▶ Work instructions: Your answer should be the exact lines of the data below from the one containing "5,6-Dihydrouracil amidohydrolase |" through the one containing "N-Carbamoyl-beta-alanine amidohydrolase |"; please include nothing else.

▶ Supplied material:
<<<<

One subsystem of Gut microbiome atlas model msp_0565, a genome-scale metabolic model of unclassified Ruminococcaceae (metagenomic species pangenome msp_0565): 54 reactions.
The model file names no subsystems; reactions are grouped by the subsystem or pathway that their identifiers have in BiGG, VMH, KEGG or MetaCyc.

reaction | equation | compartment | EC | gene rule | PMID
UDPglucose pyrophosphohydrolase | H2O + UDP-glucose => Glucose-1-phosphate + UMP | cytosol | 3.6.1.8, 3.6.1.9, 3.6.1.45 | - | -
ATP:nucleoside-phosphate phosphotransferase | ATP + UMP <=> ADP + UDP | cytosol | 2.7.4.4, 2.7.4.14, 2.7.4.22, 2.7.4.- | - | -
Uridine 5'-monophosphate phosphohydrolase | H2O + UMP => Phosphate + H+ + Uridine | cytosol | 3.1.3.5, 3.1.3.5 | - | -
ATP:uridine 5'-phosphotransferase | ATP + Uridine => ADP + UMP | cytosol | 2.7.1.48 | - | -
Orotidine-5'-phosphate carboxy-lyase | H+ + Orotidylic acid <=> CO2 + UMP | cytosol | 4.1.1.23 | - | -
UTP:uridine 5'-phosphotransferase | UTP + Uridine => UDP + UMP | cytosol | 2.7.1.48 | - | -
GTP:uridine 5'-phosphotransferase | GTP + Uridine => GDP + UMP | cytosol | 2.7.1.48 | - | -
ITP:uridine 5'-phosphotransferase | ITP + Uridine => IDP + UMP | cytosol | 2.7.1.48 | - | -
Uridine:orthophosphate ribosyltransferase | Phosphate + H+ + Uridine <=> Uracil + Ribose 1-phosphate | cytosol | 2.4.2.2, 2.4.2.3 | - | -
UMP:pyrophosphate phosphoribosyltransferase | Uracil + PRPP => PPi + UMP | cytosol | 2.4.2.9 | - | -
5,6-Dihydrouracil:NAD+ oxidoreductase | NADH + H+ + Uracil => NAD + Hydrouracil | cytosol | 1.3.1.1 | - | -
5,6-Dihydrouracil amidohydrolase | H2O + Hydrouracil => H+ + 3-Ureidopropanoate | cytosol | 3.5.2.2 | - | -
N-Carbamoyl-beta-alanine amidohydrolase | H2O + 2 H+ + 3-Ureidopropanoate => CO2 + NH3 + beta-Alanine | cytosol | 3.5.1.6 | - | -
Uracil hydro-lyase (adding D-ribose 5-phosphate) | Uracil + ribose-5-phosphate => H2O + Pseudouridine 5'-phosphate | cytosol | 4.2.1.70 | - | -
deoxyuridine:orthophosphate 2-deoxy-D-ribosyltransferase | Phosphate + H+ + Deoxyuridine <=> Uracil + deoxyribose-1-phosphate | cytosol | 2.4.2.1, 2.4.2.4, 2.4.2.23, 2.4.2.2 | - | -
Thymidine:orthophosphate deoxyribosyltransferase | Phosphate + H+ + Thymidine <=> Thymine + deoxyribose-1-phosphate | cytosol | 2.4.2.4 | - | -
5,6-Dihydrothymine:NAD+ oxidoreductase | NADH + H+ + Thymine => NAD + Dihydrothymine | cytosol | 1.3.1.1 | - | -
5,6-Dihydrothymine amidohydrolase | H2O + Dihydrothymine => H+ + 3-Ureidoisobutyrate | cytosol | 3.5.2.2 | - | -
3-Ureidoisobutyrate amidohydrolase | H2O + 2 H+ + 3-Ureidoisobutyrate => CO2 + NH3 + 3-Aminoisobutanoate | cytosol | 3.5.1.6 | - | -
Cytidine:orthophosphate alpha-D-ribosyltransferase | Phosphate + H+ + Cytidine <=> Cytosine + Ribose 1-phosphate | cytosol | 2.4.2.2 | - | -
dGTP:uridine 5'-phosphotransferase | dGTP + Uridine => UMP + dGDP | cytosol | 2.7.1.48 | - | -
dUTP:uridine 5'-phosphotransferase | Uridine + dUTP => UMP + dUDP | cytosol | 2.7.1.48 | - | -
ATP:dTMP phosphotransferase | ATP + dUMP <=> ADP + dUDP | cytosol | 2.7.4.4, 2.7.4.9 | - | -
Cytidine-5'-monophosphate phosphohydrolase | H2O + CMP => Phosphate + H+ + Cytidine | cytosol | 3.1.3.5, 3.1.3.5 | - | -
ATP:cytidine 5'-phosphotransferase | ATP + Cytidine => ADP + CMP | cytosol | 2.7.1.48 | - | -
UTP:cytidine 5'-phosphotransferase | UTP + Cytidine => UDP + CMP | cytosol | 2.7.1.48 | - | -
GTP:cytidine 5'-phosphotransferase | GTP + Cytidine => GDP + CMP | cytosol | 2.7.1.48 | - | -
ITP:cytidine 5'-phosphotransferase | ITP + Cytidine => CMP + IDP | cytosol | 2.7.1.48 | - | -
Cytidine aminohydrolase | H2O + H+ + Cytidine => NH3 + Uridine | cytosol | 3.5.4.5 | - | -
dGTP:cytidine 5'-phosphotransferase | dGTP + Cytidine => CMP + dGDP | cytosol | 2.7.1.48 | - | -
dUTP:cytidine 5'-phosphotransferase | dUTP + Cytidine => CMP + dUDP | cytosol | 2.7.1.48 | - | -
ATP:CMP phosphotransferase | ATP + CMP <=> ADP + CDP | cytosol | 2.7.4.14 | - | -
UTP:ammonia ligase(ADP-forming) | ATP + NH3 + UTP <=> ADP + Phosphate + CTP + 2 H+ | cytosol | 6.3.4.2 | - | -
CTP pyrophosphohydrolase | H2O + CTP => PPi + CMP | cytosol | 3.6.1.8 | - | -
UTP:ammonia ligase(ADP-forming) | H2O + ATP + L-Glutamine + UTP => ADP + Phosphate + L-Glutamate + CTP + 2 H+ | cytosol | 6.3.4.2 | - | -
Carbon-dioxide:L-glutamine amido-ligase (ADP-forming, | H2O + 2 ATP + L-Glutamine + H2CO3 => 2 ADP + Phosphate + L-Glutamate + H+ + Carbamoylphosphate | cytosol | 6.3.5.5 | - | -
Carbamoyl-phosphate:L-aspartate carbamoyltransferase | L-Aspartate + Carbamoylphosphate => Phosphate + 2 H+ + N-Carbamoyl-L-aspartate | cytosol | 2.1.3.2 | - | -
(S)-Dihydroorotate amidohydrolase | H2O + S-Dihydroorotate <=> H+ + N-Carbamoyl-L-aspartate | cytosol | 3.5.2.3 | - | -
Uridine triphosphate pyrophosphohydrolase | H2O + UTP => PPi + UMP | cytosol | 3.6.1.8, 3.6.1.19 | - | -
(S)-Dihydroorotate:(acceptor) oxidoreductase | NADH + H+ + Orotate => NAD + S-Dihydroorotate | cytosol | 1.3.1.14, 1.3.99.11, 1.3.3.2 | - | -
Orotidine-5'-phosphate:pyrophosphate phosphoribosyltransferase | PRPP + Orotate => PPi + Orotidylic acid | cytosol | 2.4.2.10 | - | -
ATP:dTMP phosphotransferase | ATP + dTMP <=> ADP + dTDP | cytosol | 2.7.4.12, 2.7.4.9 | - | -
Deoxycytidine aminohydrolase | H2O + H+ + Deoxycytidine => NH3 + Deoxyuridine | cytosol | 3.5.4.14, 3.5.4.5 | - | -
ATP:deoxyuridine 5'-phosphotransferase | ATP + Deoxyuridine => ADP + dUMP | cytosol | 2.7.1.21 | - | -
5'-nucleotidase (dUMP) | H2O + dUMP => Phosphate + H+ + Deoxyuridine | cytosol | 3.1.3.5, 3.1.3.5 | - | -
ATP:pseudouridine 5'-phosphotransferase | ATP + Pseudouridine => ADP + Pseudouridine 5'-phosphate | cytosol | 2.7.1.83 | - | -
2',3'-Cyclic UMP 3'-nucleotidohydrolase | H2O + 2',3'-Cyclic UMP => 3'-UMP | cytosol | 3.1.4.16 | - | -
Uridine 3'-monophosphate phosphohydrolase | H2O + 3'-UMP => Phosphate + H+ + Uridine | cytosol | 3.1.3.6 | - | -
2',3'-Cyclic CMP 3'-nucleotidohydrolase | H2O + 2',3'-Cyclic CMP => 3'-CMP | cytosol | 3.1.4.16 | - | -
Cytidine 3'-phosphate phosphohydrolase | H2O + 3'-CMP => Phosphate + H+ + Cytidine | cytosol | 3.1.3.6 | - | -
Ribonucleotide reductase: UTP | UTP + trdrd => H2O + dUTP + trdox | cytosol | 1.17.4.2 | - | -
dUTP nucleotidohydrolase | H2O + dUTP => PPi + dUMP | cytosol | 3.6.1.19, 3.6.1.23 | - | -
TRDR | NADP + trdrd => NADPH + H+ + trdox | cytosol | 1.6.4.5, 1.8.1.9 | - | -
2'-Deoxyuridine 5'-diphosphate:oxidized-thioredoxin | UDP + trdrd => H2O + dUDP + trdox | cytosol | 1.17.4.1 | - | -

Subsystem: Pyrimidine metabolism
Vesicle trafficking > post-Golgi trafficking > clathrin coated vesicle (CCV) machinery > clathrin triskelion structure
Gossypium hirsutum, MapMan bin assignment (PLAZA 5.0)

Identifier: 22.3.1.1
Parent terms: is a Vesicle trafficking > post-Golgi trafficking > clathrin coated vesicle (CCV) machinery
Child terms with annotated genes: Vesicle trafficking > post-Golgi trafficking > clathrin coated vesicle (CCV) machinery > clathrin triskelion structure > heavy chain (8); Vesicle trafficking > post-Golgi trafficking > clathrin coated vesicle (CCV) machinery > clathrin triskelion structure > light chain (10)

Vesicle trafficking > post-Golgi trafficking > clathrin coated vesicle (CCV) machinery > clathrin triskelion structure > heavy chain (8):
- Gohir.D04G068800
- Gohir.A06G162600
- Gohir.A05G330700
- Gohir.A13G014600
- Gohir.A10G239800
- Gohir.D10G251700
- Gohir.D06G168100
- Gohir.D13G015800

Vesicle trafficking > post-Golgi trafficking > clathrin coated vesicle (CCV) machinery > clathrin triskelion structure > light chain (10):
Gohir.D10G024700 Gohir.A06G210000 Gohir.D02G180700 Gohir.D04G067300 Gohir.A13G086200 Gohir.A10G024000 Gohir.A05G329200 Gohir.A03G157500 Gohir.D13G099100 Gohir.D06G211001
DOK6
Organism: Homo sapiens
Evidence: text mining, prediction, high-throughput screens or automatic expansion of pathway diagrams; not curated as such by hand
Identifier: Q6PKX4
Protein name: Docking protein 6

Text-mined or predicted regulation:
Transcription factors without a cited paper, each regulates transcription of DOK6: CEBPA, CTCF, EGR1, FOS, FOXA1, GATA2, HNF4A, MITF, PRDM14, SOX2, TAL1, TFAP2C, TP53, ZNF263 [PAZAR, DoRothEA confidence D]
# RNA processing > RNA 3'-end processing > mRNA polyadenylation > Cleavage Stimulatory Factor (CstF) complex > component CstF64/Rna15

Organism: Prasinoderma coloniale
Source: MapMan bin assignment (PLAZA 5.0)

Genes assigned to this bin (1):
- PRCOL_00002013

Identifier: 16.3.1.3.2
Parent terms: is a RNA processing > RNA 3'-end processing > mRNA polyadenylation > Cleavage Stimulatory Factor (CstF) complex
Bostr.3877s0042, Bostr.4824s0041, Bostr.4824s0069, Bostr.4825s0004, Bostr.4825s0019, Bostr.4825s0020, Bostr.5022s0036, Bostr.5022s0038, Bostr.5022s0039, Bostr.5022s0061, Bostr.5022s0070, Bostr.5022s0153, Bostr.5325s0082, Bostr.5325s0112, Bostr.5763s0013, Bostr.5763s0014, Bostr.5763s0019, Bostr.5763s0020, Bostr.5763s0055, Bostr.6251s0054, Bostr.6251s0066, Bostr.6251s0161, Bostr.6251s0164, Bostr.6758s0002, Bostr.6758s0013,
Bostr.6758s0035, Bostr.6758s0074, Bostr.6864s0051, Bostr.6864s0120, Bostr.6864s0123, Bostr.6864s0131, Bostr.6864s0222, Bostr.6864s0268, Bostr.7128s0061, Bostr.7128s0113, Bostr.7128s0261, Bostr.7128s0403, Bostr.7128s0406, Bostr.7128s0425, Bostr.7128s0447, Bostr.7128s0477, Bostr.7128s0532, Bostr.7128s0551, Bostr.7128s0569, Bostr.7128s0583, Bostr.7128s0590, Bostr.7128s0606, Bostr.7128s0607, Bostr.7128s0622, Bostr.7128s0624,
Bostr.7128s0625, Bostr.7128s0639, Bostr.7200s0024, Bostr.7200s0040, Bostr.7200s0051, Bostr.7200s0059, Bostr.7200s0087, Bostr.7200s0095, Bostr.7200s0096, Bostr.7200s0124, Bostr.7200s0152, Bostr.7305s0021, Bostr.7305s0031, Bostr.7365s0001, Bostr.7365s0002, Bostr.7365s0022, Bostr.7365s0030, Bostr.7365s0070, Bostr.7867s0008, Bostr.7867s0148, Bostr.7867s0182, Bostr.7867s0205, Bostr.7867s0232, Bostr.7867s0251, Bostr.7867s0253,
Bostr.7867s0366, Bostr.7867s0393, Bostr.7867s0415, Bostr.7867s0428, Bostr.7867s0440, Bostr.7867s0475, Bostr.7867s0478, Bostr.7867s0490, Bostr.7867s0491, Bostr.7867s0514, Bostr.7867s0518, Bostr.7867s0573, Bostr.7867s0605, Bostr.7867s0631, Bostr.7867s0633, Bostr.7867s0667, Bostr.7867s0689, Bostr.7867s0727, Bostr.7867s0728, Bostr.7867s0738, Bostr.7867s0764, Bostr.7867s0784, Bostr.7867s0816, Bostr.7867s0830, Bostr.7867s0831,
Bostr.7867s0833, Bostr.7867s0834, Bostr.7867s0836, Bostr.7867s0877, Bostr.7867s0943, Bostr.7867s0975, Bostr.7867s0976, Bostr.7867s0990, Bostr.7867s0998, Bostr.7867s1034, Bostr.7867s1095, Bostr.7867s1109, Bostr.7867s1126, Bostr.7867s1195, Bostr.7867s1198, Bostr.7867s1259, Bostr.7867s1261, Bostr.7867s1280, Bostr.7867s1354, Bostr.7867s1363, Bostr.7867s1385, Bostr.7867s1398, Bostr.7867s1407, Bostr.7867s1464, Bostr.7867s1522,
Bostr.7867s1525, Bostr.7867s1552, Bostr.7867s1574, Bostr.7867s1580, Bostr.7867s1585, Bostr.7903s0001, Bostr.7903s0005, Bostr.7903s0049, Bostr.7903s0057, Bostr.7903s0058, Bostr.7903s0070, Bostr.7903s0132, Bostr.7903s0157, Bostr.7903s0165, Bostr.8169s0035, Bostr.8819s0001, Bostr.8819s0058, Bostr.8819s0069, Bostr.8819s0082, Bostr.8819s0146, Bostr.8819s0151, Bostr.8819s0176, Bostr.8819s0177, Bostr.9345s0046, Bostr.9345s0070,
Bostr.9600s0008, Bostr.9600s0032, Bostr.9638s0033, Bostr.9638s0049, Bostr.9638s0100, Bostr.9638s0116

>>>>

▶ Solution to the exercise:
5,6-Dihydrouracil amidohydrolase | H2O + Hydrouracil => H+ + 3-Ureidopropanoate | cytosol | 3.5.2.2 | - | -
N-Carbamoyl-beta-alanine amidohydrolase | H2O + 2 H+ + 3-Ureidopropanoate => CO2 + NH3 + beta-Alanine | cytosol | 3.5.1.6 | - | -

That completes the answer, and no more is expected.